= TASK PROMPT =
Using the listing, copy each whole line that features "Parent".

========================

Organism: Nocardiopsis composta. Proteins placed by automatic annotation (unreviewed entries).

Sub-pathway: 2-amino-4-hydroxy-6-hydroxymethyl-7,8-dihydropteridine diphosphate from 7,8-dihydroneopterin triphosphate
Step 3 of 4: dihydroneopterin aldolase (EC 4.1.2.25). Genes: HDA36_003262 (A0A7W8VEK3)
  7,8-dihydroneopterin = 6-hydroxymethyl-7,8-dihydropterin + glycolaldehyde [RHEA:10540]
Step 4 of 4: 2-amino-4-hydroxy-6-hydroxymethyldihydropteridine diphosphokinase (EC 2.7.6.3). Genes: HDA36_003261 (A0A7W8QMI2)
  6-hydroxymethyl-7,8-dihydropterin + ATP = (7,8-dihydropterin-6-yl)methyl diphosphate + AMP + H(+) [RHEA:11412]

Sub-pathway: 7,8-dihydrofolate from 2-amino-4-hydroxy-6-hydroxymethyl-7,8-dihydropteridine diphosphate and 4-aminobenzoate
Step 1 of 2: dihydropteroate synthase (EC 2.5.1.15). Genes: HDA36_003264 (A0A7W8VEJ6)
  (7,8-dihydropterin-6-yl)methyl diphosphate + 4-aminobenzoate = 7,8-dihydropteroate + diphosphate [RHEA:19949]

Not placed at a step:
Other members. Genes: HDA36_006063 (A0A7W8QTX1)

Pathway: tetrahydrofolate biosynthesis (cofactor biosynthesis) in Nocardiopsis composta.
Tetrahydrofolate biosynthesis in Leptospira santarosai str. MOR084

Class: Cofactor biosynthesis. Proteins placed by automatic annotation (unreviewed entries).

Sub-pathway: 7,8-dihydrofolate from 2-amino-4-hydroxy-6-hydroxymethyl-7,8-dihydropteridine diphosphate and 4-aminobenzoate
Step 1 of 2: dihydropteroate synthase (EC 2.5.1.15). Genes: folP (LEP1GSC179_3474, A0A0E2BTY6)
  (7,8-dihydropterin-6-yl)methyl diphosphate + 4-aminobenzoate = 7,8-dihydropteroate + diphosphate [RHEA:19949]

Not placed at a step:
Other members. Genes: folK (LEP1GSC179_3893, A0A0E2BDC3)
Organism: Sphingopyxis indica. Proteins placed by automatic annotation (unreviewed entries).

Sub-pathway: 5,6,7,8-tetrahydrofolate from 7,8-dihydrofolate
Step 1 of 1: dihydrofolate reductase (EC 1.5.1.3). Genes: SAMN06295955_1116 (A0A239JQP2)
  (6S)-5,6,7,8-tetrahydrofolate + NADP(+) = 7,8-dihydrofolate + NADPH + H(+) [RHEA:15009]

Not placed at a step:
Other members. Genes: SAMN06295955_101573 (A0A239E328)

Pathway: tetrahydrofolate biosynthesis (cofactor biosynthesis) in Sphingopyxis indica.
# Protein homeostasis > ubiquitin-proteasome system > ubiquitin-fold protein deconjugation > ubiquitin deconjugation > UBP deubiquitinase activities > deubiquitinase (UBP3-4)

Organism: Solanum lycopersicum
Source: MapMan bin assignment (PLAZA 5.0)

Genes assigned to this bin (2):
- LOC101250454 (ubiquitin carboxyl-terminal hydrolase 4)
- LOC101257760 (ubiquitin carboxyl-terminal hydrolase 4)

Identifier: 19.2.3.1.1.2
Parent terms: is a Protein homeostasis > ubiquitin-proteasome system > ubiquitin-fold protein deconjugation > ubiquitin deconjugation > UBP deubiquitinase activities
# NRP1
Organism: Homo sapiens

Predicted complexes listed under this subunit:
- NRP1, AUNIP, BCS1L [hu.MAP3]
- NRP1, ODF2, TMEM116 [hu.MAP3]
- NRP1, KCTD9 [hu.MAP2, hu.MAP3]
- NRP1, KCTD9, TMEM116 [hu.MAP3]
- RCCD1, NRP1, INPP5A, KCTD9 [hu.MAP2]
- RCCD1, NRP1, INPP5A, KCTD9, KDM8 [hu.MAP2]
- NRP1, FGF4, FGF2, FGFR1 [CFinder, Compleat]
- NRP1, VEGFA, FLT1, KDR, PGF [CFinder, Compleat]
- NRP1, NRP2, SEMA3B, SEMA3F, SEMA3C [CFinder, Compleat]
- RCCD1, NRP1, CD70, NR2C2, INPP5A, KCTD9, KDM8 [hu.MAP2]
# Chromatin organisation > organelle machinery > SWI-B chromatin-remodeling complexes > component SWIB

Organism: Zostera marina
Source: MapMan bin assignment (PLAZA 5.0)

Genes assigned to this bin (3):
- Zosma03g02360
- Zosma06g02090
- Zosma06g10320

Identifier: 12.6.1.1
Parent terms: is a Chromatin organisation > organelle machinery > SWI-B chromatin-remodeling complexes
Quorum sensing - Arthrobacter zhangbolii
KEGG pathway azh02024
Organism: Arthrobacter zhangbolii (Prokaryotes > Bacteria > Actinomycetota > Arthrobacter)
Class: Cellular Processes > Cellular community - prokaryotes

Quorum sensing (QS) is a regulatory system that allows bacteria to share information about cell density and adjust gene expression accordingly. All QS bacteria produce and release chemical signal molecules called autoinducers (AIs) that increase in concentration as a function of cell density. The most commonly studied AIs belong to one of the following three categories: acylated homoserine lactones, also referred to as AI-1, used by Gram-negative bacteria; peptide signals, used by Gram-positive bacteria; and AI-2, used by both Gram-negative and Gram-positive bacteria. QS can be divided into at least 4 steps: production of AIs by the bacterial cell; release of AIs, either actively or passively, into the surrounding environment; recognition of AIs by specific receptors; and leading to changes in gene regulation once they exceed a threshold concentration. The processes controlled by QS include virulence, competence, conjugation, antibiotic production, motility, sporulation, and biofilm formation.

Genes:
- MUK71_07710: anthranilate synthase component I [K01657; EC 4.1.3.27]
- MUK71_06555: 3-deoxy-7-phosphoheptulonate synthase class II [K01626; EC 2.5.1.54]
- MUK71_08110: response regulator transcription factor [K07667]
- MUK71_08265: glutamate decarboxylase [K01580; EC 4.1.1.15]
- MUK71_08260: amino acid permease [K20265]
- MUK71_01510: extracellular solute-binding protein [K02055]
- MUK71_12495: extracellular solute-binding protein [K02055]
- MUK71_01500: ABC transporter permease [K02053]
- MUK71_12510: ABC transporter permease subunit [K02053]
- MUK71_12505: sugar ABC transporter permease [K02054]
- MUK71_01505: ABC transporter ATP-binding protein [K02052]
- MUK71_12500: ABC transporter ATP-binding protein [K02052]
- MUK71_03495: ABC transporter substrate-binding protein [K01999]
- MUK71_04760: ABC transporter substrate-binding protein [K01999]
- MUK71_11285: ABC transporter substrate-binding protein [K01999]
- MUK71_03500: branched-chain amino acid ABC transporter permease [K01997]
- MUK71_04780: branched-chain amino acid ABC transporter permease [K01997]
- MUK71_11275: branched-chain amino acid ABC transporter permease [K01997]
- MUK71_03505: branched-chain amino acid ABC transporter permease [K01998]
- MUK71_04775: branched-chain amino acid ABC transporter permease [K01998]
- MUK71_11280: branched-chain amino acid ABC transporter permease [K01998]
- MUK71_03510: ABC transporter ATP-binding protein [K01995]
- MUK71_04770: ABC transporter ATP-binding protein [K01995]
- MUK71_11265: ABC transporter ATP-binding protein [K01995]
- MUK71_03515: ABC transporter ATP-binding protein [K01996]
- MUK71_04765: ABC transporter ATP-binding protein [K01996]
- MUK71_11270: ABC transporter ATP-binding protein [K01996]
- MUK71_03090: long-chain-fatty-acid--CoA ligase [K01897; EC 6.2.1.3]
- MUK71_04985: AMP-dependent synthetase/ligase [K01897; EC 6.2.1.3]
- MUK71_06530: AMP-dependent synthetase/ligase [K01897; EC 6.2.1.3]
- MUK71_14545: long-chain-fatty-acid--CoA ligase [K01897; EC 6.2.1.3]
- MUK71_15750: long-chain fatty acid--CoA ligase [K01897; EC 6.2.1.3]
- MUK71_13885: Crp/Fnr family transcriptional regulator [K10914]
- ribA (MUK71_07495): GTP cyclohydrolase II [K01497; EC 3.5.4.25]
- ribD (MUK71_07480): bifunctional diaminohydroxyphosphoribosylaminopyrimidine deaminase/5-amino-6-(5-phosphoribosylamino)uracil reductase RibD [K11752; EC 3.5.4.26, 1.1.1.193]
- MUK71_05605: DMT family transporter [K09936]
- MUK71_12180: ABC transporter substrate-binding protein [K15580]
- MUK71_12175: ABC transporter permease [K15581]
- MUK71_12170: ABC transporter permease [K15582]
- MUK71_10845: ABC transporter ATP-binding protein [K10823, K15583]
- MUK71_11385: ABC transporter ATP-binding protein [K10823, K15583]
- MUK71_12165: ABC transporter ATP-binding protein [K10823, K15583]
- MUK71_03825: ABC transporter substrate-binding protein [K02035]
- MUK71_10825: ABC transporter substrate-binding protein [K02035]
- MUK71_10850: ABC transporter substrate-binding protein [K02035]
- MUK71_03820: ABC transporter permease [K02033]
- MUK71_10830: ABC transporter permease [K02033]
- MUK71_03815: ABC transporter permease [K02034]
- MUK71_10835: ABC transporter permease [K02034]
- MUK71_03810: ABC transporter ATP-binding protein [K02031, K02032]
- yidC (MUK71_16190): membrane protein insertase YidC [K03217]
- secE (MUK71_12875): preprotein translocase subunit SecE [K03073]
- secG (MUK71_08505): preprotein translocase subunit SecG [K03075]
- secY (MUK71_12625): preprotein translocase subunit SecY [K03076]
- MUK71_09465: preprotein translocase subunit YajC [K03210]
- secA (MUK71_11685): preprotein translocase subunit SecA [K03070; EC 7.4.2.8]
- ftsY (MUK71_10415): signal recognition particle-docking protein FtsY [K03110]
- ffh (MUK71_10395): signal recognition particle protein [K03106; EC 3.6.5.4]

Compounds on the map:
Oxygen; Orthophosphate; Sulfate; Succinate semialdehyde; 4-Aminobutanoate; L-Noradrenaline; L-Adrenaline; L-Fucose; N-Butyryl-L-homoserine lactone; N-(3-Oxooctanoyl)homoserine lactone; N-Heptanoylhomoserine lactone; N-(3-Hydroxy-7-cis-tetradecenoyl)homoserine lactone; 2-Heptyl-3-hydroxy-quinolone; AI-2; 3',5'-Cyclic diGMP; CAI-1; N-Acyl-L-homoserine lactone; cis-11-Methyl-2-dodecenoic acid; 2-Heptyl-4(1H)-quinolone; N-(4-Coumaroyl)-L-homoserine lactone; (4S)-4-Hydroxy-5-phosphooxypentane-2,3-dione; N-(3-Hydroxybutanoyl)-L-homoserine lactone; N-Hexanoyl-L-homoserine lactone; N-(3-Oxohexanoyl)-L-homoserine lactone; N-Octanoyl-L-homoserine lactone; N-3-Hydroxyoctanoyl-L-homoserine lactone; N-3-Oxo-dodecanoyl-L-homoserine lactone; cis-2-Dodecenoic acid; AIP-1; CSP; CSP; Blp; SHP2; SHP3; cCF10; iCF10; cAD1; iAD1; ComX pheromone; PhrA pentapeptide; PhrC pentapeptide; PhrE pentapeptide; PhrF pentapeptide; PhrG pentapeptide; PhrH pentapeptide; PhrK pentapeptide; NprX peptide; PapR peptide; AIP-2; AIP-3; AIP-4; AgrD peptide; AgrD1 peptide; GBAP; R-THMF

Related pathways:
- Flagellar assembly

========================

= ANSWER TO THIS TASK =
Parent terms: is a Protein homeostasis > ubiquitin-proteasome system > ubiquitin-fold protein deconjugation > ubiquitin deconjugation > UBP deubiquitinase activities
Parent terms: is a Chromatin organisation > organelle machinery > SWI-B chromatin-remodeling complexes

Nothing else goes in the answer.